A MEMORY FROM YOUR CHILDHOOD? Воспоминания детства?
Она попросила его рассказать.
Эмм немного подумал. Лысый певец, репетирующий арию сопрано на пустой сцене. Далекий свет из пыльного окна. Старик, медленно метущий улицу. И пленительный запах парфюмерии и косметики. Его мать сидит перед зеркалом, он у нее на коленях. Он помнит запах. Отсюда его любовь к поверхностной красоте — некоторым дешевым фильмам, неприличным эротическим приключениям.
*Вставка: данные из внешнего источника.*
Targets with no sign in the literature, given a positive sign by the database's default rules (49):
- ACSL4 (acyl-CoA synthetase long chain family member 4): ExTRI2; PMID 37593858
- ADGRG7 (adhesion G protein-coupled receptor G7): ExTRI2; PMID 35388653
- ADRA2B (adrenoceptor alpha 2B): TRRUST; PMID 15037199
- ALOX12 (arachidonate 12-lipoxygenase, 12S type): TRRUST; PMID 10657944
- BCL3 (BCL3 transcription coactivator): ExTRI2; PMID 35388653
- CCND1 (cyclin D1): ExTRI2; PMID 27906181
- CD4 (CD4 molecule): GEREDB; PMID 15637551, 16806176
- CXCL11 (C-X-C motif chemokine ligand 11): ExTRI2; PMID 28472186
- CYSLTR1 (cysteinyl leukotriene receptor 1): ExTRI2, TRRUST; PMID 16210619, 23688412
- DUSP1 (dual specificity phosphatase 1): ExTRI2, TRRUST; PMID 18342537
- EGLN3 (egl-9 family hypoxia inducible factor 3): ExTRI2, TRRUST; PMID 18342537
- EPOR (erythropoietin receptor): ExTRI2; PMID 19109218
- EREG (epiregulin): ExTRI2; PMID 27808402
- EVL (Enah/Vasp-like): ExTRI2; PMID 27245778
- FABP4 (fatty acid binding protein 4): ExTRI2; PMID 16841093, 21093321, 35388653
- FOSB (FosB proto-oncogene, AP-1 transcription factor subunit): ExTRI2, TRRUST; PMID 18342537
- FTH1 (ferritin heavy chain 1): ExTRI2; PMID 37593858
- GAB2 (GRB2 associated binding protein 2): ExTRI2; PMID 28477539
- GPR173 (G protein-coupled receptor 173): ExTRI2; PMID 35334042
- GPT (glutamic--pyruvic transaminase): ExTRI2; PMID 10880399
- GPX4 (glutathione peroxidase 4): ExTRI2; PMID 37593858
- HMGCR (3-hydroxy-3-methylglutaryl-CoA reductase): ExTRI2; PMID 25451482
- HMGCS1 (3-hydroxy-3-methylglutaryl-CoA synthase 1): ExTRI2; PMID 25451482
- ICOS (inducible T cell costimulator): IntAct; PMID 25126783
- IGHA1 (immunoglobulin heavy constant alpha 1): ExTRI2; PMID 24107646
- IGHD (immunoglobulin heavy constant delta): ExTRI2; PMID 9045682
- IGHG1 (immunoglobulin heavy constant gamma 1 (G1m marker)): TFactS, NTNU Curated; PMID 9469413
- IL33 (interleukin 33): ExTRI2; PMID 31207335
- IL34 (interleukin 34): ExTRI2; PMID 31727934
- ITGB3 (integrin subunit beta 3): TFactS
- KCNN4 (potassium calcium-activated channel subfamily N member 4): ExTRI2; PMID 29915289
- LGALS3 (galectin 3): ExTRI2; PMID 29513071
- MIR99B (microRNA 99b): ExTRI2; PMID 27245778
- MYC (MYC proto-oncogene, bHLH transcription factor): ExTRI2; PMID 32046984
- MYLK (myosin light chain kinase): ExTRI2; PMID 31534167
- OPRM1 (opioid receptor mu 1): TRRUST; PMID 20828825
- PARP14 (poly(ADP-ribose) polymerase family member 14): ExTRI2; PMID 35851155
- SATB1 (SATB homeobox 1): ExTRI2; PMID 37193606
- SERPINB6 (serpin family B member 6): ExTRI2; PMID 8636096
- SFRP1 (secreted frizzled related protein 1): ExTRI2; PMID 37652141
- SFTPD (surfactant protein D): ExTRI2; PMID 25848896
- SIDT1 (SID1 transmembrane family member 1): ExTRI2, TRRUST; PMID 18342537
- SLC2A1 (solute carrier family 2 member 1): ExTRI2; PMID 22408261
- SNAP25 (synaptosome associated protein 25): ExTRI2; PMID 18194215
- SNHG15 (small nucleolar RNA host gene 15): ExTRI2; PMID 34980176
- SOD2 (superoxide dismutase 2): ExTRI2; PMID 35718799
- TNFSF13 (TNF superfamily member 13): GEREDB; PMID 19427796
- TRIM5 (tripartite motif containing 5): ExTRI2; PMID 33558529
- VCAN (versican): ExTRI2; PMID 35388653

IS YOUR MOTHER DEAD? Твоей матери нет в живых?
Это она так спросила.
Он растерялся. Тогда она добавляет, что вроде бы он упоминал о ее смерти тогда, одиннадцать лет назад, в ресторане. Он долго молчит, смотрит на нее. Ему не помнится, чтобы он об этом говорил. Но это правда, она умерла, наконец говорит он. Нет, не когда он был маленьким, отнюдь. Это произошло как раз перед тем, как они встретились в самолете в Белград. Похороны были в Скопье. Может, он и упоминал об этом тогда, одиннадцать лет назад, хотя сейчас это кажется ему странным.
DID YOUR MOTHER DROWN? Она утонула?
Сказав это, она умолчала о картинке перед глазами: женская сумка, голубой мяч. Она не знала, откуда она взялась. Просто это вдруг встало перед глазами. Да, говорит Эмм. Его мать утонула. Или утопилась, добавляет он. Вскрытие ничего не прояснило. На пляже нашли ее сумку, и только гораздо позже — тело. Рассказав это, Эмм долго лежит молча, смотрит в темноту. Она не знала, что ей думать. Был ли голубой мяч? Он ничего об этом не сказал. А она не стала больше спрашивать.